_Task details_. Copy exactly the stretch of data below from the line with "ALT | 2-Oxoglutarate" through the line with "Glutamate-Ammonia Ligase |", including both of those lines.

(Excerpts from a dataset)
━━━━

One subsystem of 105841.48 (emmamglass/ProbioticsAndWomensHealth), a genome-scale metabolic model of Anaerostipes caccae: 14 reactions and 23 genes.
The model file names no subsystems; reactions are grouped by the subsystem or pathway that their identifiers have in BiGG, VMH, KEGG or MetaCyc.

reaction | equation | compartment | EC | gene rule | PMID
L-Aspartate ammonia-lyase | L-Aspartate <=> NH3 + Fumarate | cytosol | 3.5.1.38, 4.3.1.1 | nev:NTE_00759 or slr:L21SP2_1966 | -
2-(Nomega-L-arginino)succinate arginine-lyase (fumarate-forming) | L-Argininosuccinate <=> L-Arginine + Fumarate | cytosol | 4.3.2.1 | acac:EYQ97_07435 | -
ARGSS | ATP + L-Aspartate + Citrulline => PPi + AMP + 2 H+ + L-Argininosuccinate | cytosol | 6.3.4.5 | acac:EYQ97_07460 | -
L-ASPARTATE-OXIDASE-RXN | H2O + O2 + L-Aspartate => NH3 + H2O2 + Oxaloacetate | cytosol | 1.4.3.16, 1.4.3.2 | acac:EYQ97_03310 | -
2-oxoglutarate-glutamate aminotransferase | 2-Oxoglutarate + L-Aspartate <=> L-Glutamate + Oxaloacetate | cytosol | 2.6.1.1 | acac:EYQ97_04555 or mac:MA_1819 | -
Glucosamine--Fructose-6-Phosphate Aminotransferase (Isomerizing) | L-Glutamine + D-fructose-6-phosphate <=> L-Glutamate + D-Glucosamine phosphate | cytosol | 2.6.1.16 | tta:Theth_0031 or acac:EYQ97_13180 | -
GOGAT | NADP + 2 L-Glutamate <=> NADPH + 2-Oxoglutarate + L-Glutamine + H+ | cytosol | 1.4.1.13 | acac:EYQ97_05100 or dori:FH5T_11755 or acac:EYQ97_10215 or acac:EYQ97_10220 | -
Glutamate Dehydrogenase 2 | H2O + NADP + L-Glutamate <=> NADPH + NH3 + 2-Oxoglutarate + H+ | cytosol | 1.4.1.3, 1.4.1.4 | acac:EYQ97_05100 or dori:FH5T_11755 or acac:EYQ97_01135 or acac:EYQ97_10215 or acac:EYQ97_10220 | -
ALT | 2-Oxoglutarate + L-Alanine <=> Pyruvate + L-Glutamate | cytosol | 2.6.1.2 | lrn:CMV25_06685 | -
Glutamate-Ammonia Ligase | ATP + NH3 + L-Glutamate => ADP + Phosphate + L-Glutamine + H+ | cytosol | 6.3.1.2 | acac:EYQ97_11355 or acac:EYQ97_04740 | -
GLUN | H2O + L-Glutamine => NH3 + L-Glutamate | cytosol | 3.5.1.2, 3.5.1.38, 6.3.5.4 | haxi:HAALTHF_04080n or acac:EYQ97_04730 or acac:EYQ97_04735 | -
AS | H2O + ATP + L-Aspartate + L-Glutamine => L-Asparagine + PPi + AMP + L-Glutamate + 2 H+ | cytosol | 6.3.5.4 | mpi:Mpet_0083 or acac:EYQ97_12920 | -
2-Oxoglutaramate amidohydrolase | 2-Oxoglutaramate + H2O <=> NH3 + 2-Oxoglutarate | cytosol | 3.5.1.-, 3.5.1.111, 3.5.1.3 | mmil:sm9_0516 | -
2-Oxosuccinamate amidohydrolase | 2-Oxosuccinamate + H2O <=> NH3 + Oxaloacetate | cytosol | 3.5.1.-, 3.5.1.3 | mmil:sm9_0516 | -

Genes: haxi:HAALTHF_04080n, acac:EYQ97_04730, acac:EYQ97_04735, tta:Theth_0031, acac:EYQ97_13180, nev:NTE_00759, slr:L21SP2_1966, acac:EYQ97_05100, dori:FH5T_11755, acac:EYQ97_10215, acac:EYQ97_10220, acac:EYQ97_01135, acac:EYQ97_07435, mpi:Mpet_0083, acac:EYQ97_12920, lrn:CMV25_06685, acac:EYQ97_11355, acac:EYQ97_04740, acac:EYQ97_07460, acac:EYQ97_03310, acac:EYQ97_04555, mac:MA_1819, mmil:sm9_0516

Subsystem: Alanine, aspartate and glutamate metabolism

━━━━

_Answer for this exercise_.
ALT | 2-Oxoglutarate + L-Alanine <=> Pyruvate + L-Glutamate | cytosol | 2.6.1.2 | lrn:CMV25_06685 | -
Glutamate-Ammonia Ligase | ATP + NH3 + L-Glutamate => ADP + Phosphate + L-Glutamine + H+ | cytosol | 6.3.1.2 | acac:EYQ97_11355 or acac:EYQ97_04740 | -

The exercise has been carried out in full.